Half-way through our countdown is something a bit different… plastic-eating bacteria! This piece from PopSci showcases an interesting take on the plastic crisis: that we will be able to deal with the excess materials through feeding them to plastic-munching bacteria. To molecular biologist Christopher Johnson, plastics are a task to be dealt with clinically, and he believes we can. These bacteria not only break down the controversial substance, but reduce it to a form which can be reconstituted to make things like Kevlar vests or snowboards. It’s all a while away from being commercially viable reality, but it’s interesting to hear one of the theories of where we’re headed in the next decade!
Fast fashion has become a dirty word in recent years, and rightly so. It’s wasteful and drains the resources of a world already under pressure. This easy to navigate piece from Sustainably Chic takes readers through what sustainable fashion is and how to find it. It’s a tricky subject with a lot of different angles to it, so the fact that this article is ‘an easy guide’ makes it all the more appealing! Without talking down, the author clearly outlines what it means to be sustainable in regard to fashion, and how we can be more sustainable in our lives too. There’s a handy glossary of common terms that are thrown around in relation to this topic, and a clear delineation between those that seem similar. What I learnt from this article was all of the different sustainable fabrics I can look for when doing a bit of shopping (when not in thrift stores, that is!).
If you’ve felt a sense of frustration at the seeming inaction of some of our global leaders in response to climate change, you’re not alone. However, there have been some leaps forward made, which is what this piece from Eco Warrior Princess is celebrating. Denmark and New Zealand lead the charge with commitments from their heads of state to eliminate reliance on fossil fuels or to become carbon-neutral by 2050 (also the year plastic is projected to outnumber fish in our oceans by). The list is a heartwarming one, seeing nations take the commitment to looking after mother earth seriously. It also reads like a guidebook for other nations, as to the measures they could also be taking.

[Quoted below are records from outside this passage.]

Pathway figure: Mechanisms of LSEC defenestration and the role of defenestrated LSEC in liver fibrosis
Paper: Defenestration of Liver Sinusoidal Endothelial Cells: The Trigger of Liver Fibrosis. Juntao Zhou, et al. Pharmaceuticals (Basel). 2025 Jun;18(6). PMC12196518, F1
Automatic matches of the figure's words to Homo sapiens gene names (unchecked): KLF2, TNF, LPA, VCAM1, POFUT1, STAT3, RHO

Caption: The mechanisms of LSEC defenestration and the role of defenestrated LSEC in liver fibrosis. 1–6: LSEC defenestration could be induced by various factors. (1) Abnormal shear stress can affect the morphology of fenestrae by affecting the expression level of KLF2 in LSECs. (2) LPS and virus mediate inflammatory response by activating KCs, which subsequently secrete pro-inflammatory cytokines, such as TNF-α, IL-6 and IL-1. This activation upregulates the NF-κB signaling pathway, leading to the loss of LSEC fenestrae. (3) Excessive ROS generation caused by toxins, drugs, ox-LDL and inflammatory response can directly damage LSECs, activate the NF-κB signaling pathway, and influence the synthesis and utilization of NO, ultimately leading to LSEC defenestration. (4) High protein or high carbohydrate intake is associated with reduction in both the diameter and number of fenestrae in LSECs. (5) Bioactive Substances like TSP-1, VAP-1 and LPA can activate the Rho signaling pathway, which enhances the contractile capacity of the actin–myosin complex, ultimately leading to the contraction of fenestrae. (6) The suppressed eNOS activity results in significant dysfunction of NO, which subsequently disrupts the sGC signaling pathway. 7–9: Defenestrated LSECs mediate liver fibrosis through multiple pathways. (7) The activation of HSCs is regulated by various bio-mediums, including TGF-β, PDGF, IL-17, fibrinogen and NO. During the process of LSEC phenotypic transition, elevated levels of TGF-β and PDGF-β, along with impaired NO signaling, contribute to HSC activation. Additionally, IL-17 secreted by activated KCs and fibrinogen upregulation resulting from POFUT1 loss can also promote HSC activation and type I collagen production. (8) Defenestration is associated with upregulation of VCAM-1, CD31 and CD34, loss of GATA4 signaling, reduced fenestrations, basement membrane synthesis and substance exchange dysfunction, leading to glycol-metabolic and lipo-metabolic disorders. (9) Hypoxia, driven by abnormal oxygen distribution and hemodynamic disturbances, promotes angiogenesis and activates HSCs via the HIF-1α signaling pathways. ECM deposition also aggravates hypoxia severity, establishing a vicious cycle that exacerbates pathological progression. (10) Increased tissue stiffness triggers actin cytoskeletal remodeling, leading to the loss of LSEC fenestrae and subsequently promoting ECM deposition
Curated chemical-gene interactions, Comparative Toxicogenomics Database
Organism: Rattus norvegicus

The compound binds to protein:
- Tspo (PMID 12023539)

Interactions in context:
- the compound inhibits the reaction [alpidem binds to TSPO protein] (PMID 12023539)

Compound: SSR180575 (MeSH C456740)
ptsH to ptsI operon
Bacillus subtilis 168, SubtiWiki

Genes in order:
1. ptsH (BSU_13900): histidine-containing phosphocarrier protein HPr of the PTS
2. ptsI (BSU_13910): phosphotransferase system (PTS) enzyme I

Antitermination: glcT
Sigma factor: sigA
Negative regulation: stringent response
Possible Homo sapiens genes, matched automatically to the figure's text: MTOR, HDAC6, PCNA

Caption: The related mechanism responsible for isoflurane-induced proliferation of squamous cervical cancer cells. Isoflurane increases the expression of HDAC6 via the mTOR pathway. HDAC6 may, thus, be responsible for isoflurane-induced proliferation of squamous cervical cancer cells. Isoflurane may activate AKT pathway, which is not associated with upregulation of HDAC6. ISO isoflurane
Paper: Isoflurane promotes proliferation of squamous cervical cancer cells through mTOR-histone deacetylase 6 pathway. Wenwen Zhang, et al. Mol Cell Biochem. 2021;476(1):45-55. PMC7867516, F7
Pathway figure: Related mechanism responsible for isoflurane-induced proliferation of squamous cervical cancer cells
PMID:26754646-KRC Myo3a Myo3b
GO-CAM causal activity model. Organism: Mus musculus.
?? need IDs for new alleles of Myo3a & Myo3b ??
J:230827
Myo3a = MGI:2183924
Myo3b = MGI:2448580
Gene products: Adgrv1, Coro1a, Espn, Espnl, Morn4, Myo3a, Myo3b, Myo7a, Pcdh15, Ush1c

Activities:
1. activity of Myo3a [PMID 26754646]
   occurs in: stereocilium tip [PMID 26754646]
   part of: regulation of actin filament length (part of auditory receptor cell stereocilium organization (part of sensory perception of sound; occurs in cochlear outer hair cell)) [PMID 26754646]
2. activity of Myo3b [PMID 26754646]
   occurs in: stereocilium tip [PMID 26754646]
   part of: regulation of actin filament length (part of auditory receptor cell stereocilium organization (part of sensory perception of sound; occurs in cochlear inner hair cell)) [PMID 26754646]
3. activity of Myo3a [PMID 26754646]
   occurs in: stereocilium tip [PMID 26754646]
   part of: regulation of actin filament length (part of auditory receptor cell stereocilium organization (part of sensory perception of sound; occurs in cochlear inner hair cell)) [PMID 26754646]
4. activity of Myo3b [PMID 26754646]
   occurs in: stereocilium tip [PMID 26754646]
   part of: regulation of actin filament length (part of auditory receptor cell stereocilium organization (part of sensory perception of sound; occurs in cochlear outer hair cell)) [PMID 26754646]
5. activity of Espn [PMID 26754646]
   occurs in: stereocilium tip [PMID 26754646]; cochlear inner hair cell [PMID 26754646]
6. activity of Espn [PMID 26754646]
   occurs in: stereocilium tip [PMID 26754646]; cochlear outer hair cell [PMID 26754646]
7. activity of Morn4 [PMID 26754646]
   occurs in: stereocilium tip [PMID 26754646]; cochlear inner hair cell [PMID 26754646]
8. activity of Morn4 [PMID 26754646]
   occurs in: stereocilium tip [PMID 26754646]; cochlear outer hair cell [PMID 26754646]
9. activity of Espnl [PMID 26754646]
   occurs in: stereocilium tip [PMID 26754646]; cochlear outer hair cell
10. activity of Coro1a [PMID 26754646]
   occurs in: stereocilium tip [PMID 26754646]; cochlear outer hair cell [PMID 26754646]
11. activity of Myo7a [PMID 26754646]
   occurs in: cochlear outer hair cell [PMID 26754646]; stereocilium [PMID 26754646]
12. activity of Adgrv1 [PMID 26754646]
   occurs in: stereocilium [PMID 26754646]; cochlear outer hair cell [PMID 26754646]
13. activity of Pcdh15 [PMID 26754646]
   occurs in: stereocilium [PMID 26754646]; cochlear outer hair cell [PMID 26754646]
14. activity of Ush1c [PMID 26754646]
   occurs in: stereocilium [PMID 26754646]; cochlear outer hair cell [PMID 26754646]
A human disease entry

Genes:
  VHL (von Hippel-Lindau tumor suppressor)
  CCND1 (cyclin D1)

Pathways:
  HIF-1 signaling pathway (hsa04066)
  Ubiquitin mediated proteolysis (hsa04120)
  Renal cell carcinoma (hsa05211)

Networks:
  HIF signaling (nt06542)

Drugs:
  Belzutifan

The disease described above: von Hippel-Lindau syndrome
KEGG disease H00559
Category: Congenital malformation

von Hippel-Lindau syndrome is an autosomal dominant disorder associated with tumors in the central nervous system and other organs. The most frequent tumors are cerebellar and retinal haemangioblastomas, pancreatic neuroendocrine tumors, renal cell carcinoma, phaeochromocytoma in the adrenal gland, epididymal cystadenoma, and endolymphatic sac tumors. Germline inactivation of VHL tumor suppressor protein leads to the upregulation of HIF and promotes to carcinogenesis.

Classification:
  Human diseases in ICD-11 classification > 20 Developmental anomalies > Multiple developmental anomalies or syndromes > LD2D  Phakomatoses or hamartoneoplastic syndromes
  Pathway-based classification of diseases > Signal transduction > nt06542  HIF signaling

Cross-references:
  ICD-11: LD2D.Y
  MeSH: D006623
  OMIM: 193300

References:
  Maher ER et al. von Hippel-Lindau disease: a clinical and scientific review. Eur J Hum Genet 19:617-23 (2011) doi:10.1038/ejhg.2010.175
  Shuin T et al. Von Hippel-Lindau disease: molecular pathological basis, clinical criteria, genetic testing, clinical features of tumors and treatment. Jpn J Clin Oncol 36:337-43 (2006) doi:10.1093/jjco/hyl052
  Kim WY and Kaelin WG. Role of VHL gene mutation in human cancer. J Clin Oncol 22:4991-5004 (2004) PMID:15611513 [VHL]
  Zatyka M et al. Identification of cyclin D1 and other novel targets for the von Hippel-Lindau tumor suppressor gene by expression array analysis and investigation of cyclin D1 genotype as a modifier in von Hippel-Lindau disease. Cancer Res 62:3803-11 (2002) PMID:12097293 [CCND1]
MNXR143181: Inositol phosphorylceramide synthase ceramide 3 26C (yeast specific)

Reaction: 1 2 Diacylglycerol (yeast specific) (MNXM1012) + Inositol phosphorylceramide ceramide 3 26C (yeast specific) (MNXM11889) = Phosphatidyl 1D myo inositol (yeast specific) (MNXM2273) + 100 Ceramide 3 Phytosphingosinen C260OH (MNXM5081)
Not balanced or not checked.
Compounds:
- 1 2 Diacylglycerol (yeast specific) (MNXM1012; biggM:12dgr_SC)
- Inositol phosphorylceramide ceramide 3 26C (yeast specific) (MNXM11889; biggM:ipc326_SC)
- Phosphatidyl 1D myo inositol (yeast specific) (MNXM2273; biggM:ptd1ino_SC)
- Ceramide 3 Phytosphingosinen C260OH (MNXM5081; biggM:cer3_26)

The same reaction in each source database:
- BiGG IPCS326_SC (Inositol phosphorylceramide synthase ceramide 3 26C (yeast specific)): 0.01 1 2 Diacylglycerol  yeast specific C3540H6644O500 + 0.01 Inositol phosphorylceramide  ceramide 3  26C   yeast specific C5000H9900N100O1300P100 = Ceramide 3  Phytosphingosinen C260OH  C44H89NO5 + 0.01 Phosphatidyl 1D myo inositol  yeast specific C4140H7644O1300P100
OptFlux repository model iCyp752: Terpenoid backbone biosynthesis
Organism: an organism that the file does not name
14 reactions and 9 genes.
The model file names no subsystems; reactions are grouped by the subsystem or pathway that their identifiers have in BiGG, VMH, KEGG or MetaCyc.

- H+ + CTP + 2-C-methyl-D-erythritol4-phosphate -> PPi + 4--cytidine5-diphospho-2-C-methyl-D-erythritol in the cytosol. CTP: 2-C-Methyl-D-erythritol 4-phosphate cytidylyltransferase (EC 2.7.7.60), encoded by PCC8801_4295.
- ATP + 4--cytidine5-diphospho-2-C-methyl-D-erythritol -> ADP + 2-phospho-4--cytidine5-diphospho-2-C-methyl-D-erythritol in the cytosol. ATP: 4-(Cytidine 5'-diphospho)-2-C-methyl-D-erythritol (EC 2.7.1.148), encoded by PCC8801_1003.
- 2-phospho-4--cytidine5-diphospho-2-C-methyl-D-erythritol -> CMP + 2-C-methyl-D-erythritol2-4-cyclodiphosphate in the cytosol. 2-Phospho-4-(cytidine 5'-diphospho)-2-C-methyl-D-erythritol (EC 4.6.1.12), encoded by PCC8801_3172.
- NADP + 2-C-methyl-D-erythritol4-phosphate <-> H+ + NADPH + 1-deoxy-D-xylulose5-phosphate in the cytosol. 1-Deoxy-D-xylulose-5-phosphate isomeroreductase (EC 1.1.1.267), encoded by PCC8801_2698.
- H+ + NADPH + 1-Hydroxy-2-methyl-2-butenyl 4-diphosphate -> H2O + NADP + DMAPP in the cytosol. dimethyallyl diphosphate:NADP+ oxidoreductase (EC 1.17.1.2), encoded by PCC8801_2610.
- Isopentenyldiphosphate <-> DMAPP in the cytosol. Isopentenyl-diphosphate delta3-delta2-isomerase (EC 5.3.3.2), encoded by PCC8801_4020.
- Isopentenyldiphosphate + DMAPP -> PPi + Geranyldiphosphate in the cytosol. Dimethylallyl-diphosphate:isopentenyl-diphosphate (EC 2.5.1.1), encoded by PCC8801_0156.
- Geranyldiphosphate + Isopentenyldiphosphate -> PPi + Farnesyldiphosphate in the cytosol. Geranyl-diphosphate:isopentenyl-diphosphate geranyltrans-transferase (EC 2.5.1.10), encoded by PCC8801_0156.
- Isopentenyldiphosphate + Farnesyldiphosphate -> PPi + Geranylgeranyl diphosphate in the cytosol. trans,trans-Farnesyl-diphosphate:isopentenyl-diphosphate (EC 2.5.1.29), encoded by PCC8801_0156.
- 3 H+ + 3 NADPH + Geranylgeranyl diphosphate -> 3 NADP + Phytyl diphosphate in the cytosol. Geranylgeranyl reductase (EC 1.3.1.83), encoded by PCC8801_0178.
- H+ + NADPH + 1-Hydroxy-2-methyl-2-butenyl 4-diphosphate -> H2O + NADP + Isopentenyldiphosphate in the cytosol. 1-hydroxy-2-methyl-2-(E)-butenyl 4-diphosphate reductase (ipdp) (NADP) (EC 1.17.1.2), encoded by PCC8801_2610.
- 7 Isopentenyldiphosphate + trans,trans,cis-Geranylgeranyl diphosphate -> 7 PPi + Bactoprenyl diphosphate in the cytosol. di-trans,poly-cis-Decaprenyl-diphosphate:isopentenyl-diphosphate (EC 2.5.1.31), encoded by PCC8801_0128.
- NADH + H+ + 1-Hydroxy-2-methyl-2-butenyl 4-diphosphate -> H2O + NAD + DMAPP in the cytosol. 1-hydroxy-2-methyl-2-(E)-butenyl 4-diphosphate reductase (dmpp) (EC 1.17.1.2), encoded by PCC8801_2610.
- NADH + H+ + 1-Hydroxy-2-methyl-2-butenyl 4-diphosphate -> H2O + NAD + Isopentenyldiphosphate in the cytosol. 1-hydroxy-2-methyl-2-(E)-butenyl 4-diphosphate reductase (ipdp) (EC 1.17.1.2), encoded by PCC8801_2610.

Genes: PCC8801_4020, PCC8801_0156, PCC8801_4295, PCC8801_1003, PCC8801_3172, PCC8801_2698, PCC8801_0128, PCC8801_2610, PCC8801_0178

The second to last entry tackles a topic that is often quoted, but much misunderstood. Going Zero Waste discusses the idea of a zero waste lifestyle, as well as answering all the questions you might have about the circular economy. Always wonders what it is, and if it’s even feasible? Wonder no more! Author Kathryn talks the reader through these ideas in a friendly, level and easy to understand way, making even the staunchest single-user reconsider how much they really need all those items!
Rounding out our list is a piece by the fantastic Melissa Luna for TofuKitty, on protecting the outdoors and wildlife. Actually one of a two-part series on this topic, the article gives solid advice on how each individual can be part of a better solution for our world. At times inspiring, at times no-nonsense, this write-up gives every reader options that they can realistically apply. Be it at home, or in your dealings with corporations, there is something for everyone to make just that little bit of difference that may make all the difference.
So if you didn’t know, now you know. From ethical jewelry to astounding entrepreneurs, the eco-articles of 2019 were varied, interesting, and educational. If you haven’t already made your way through the list above, choose your favorite-sounding piece and get started. 2020 might be well under-way, but 2019 was definitely a year to remembers.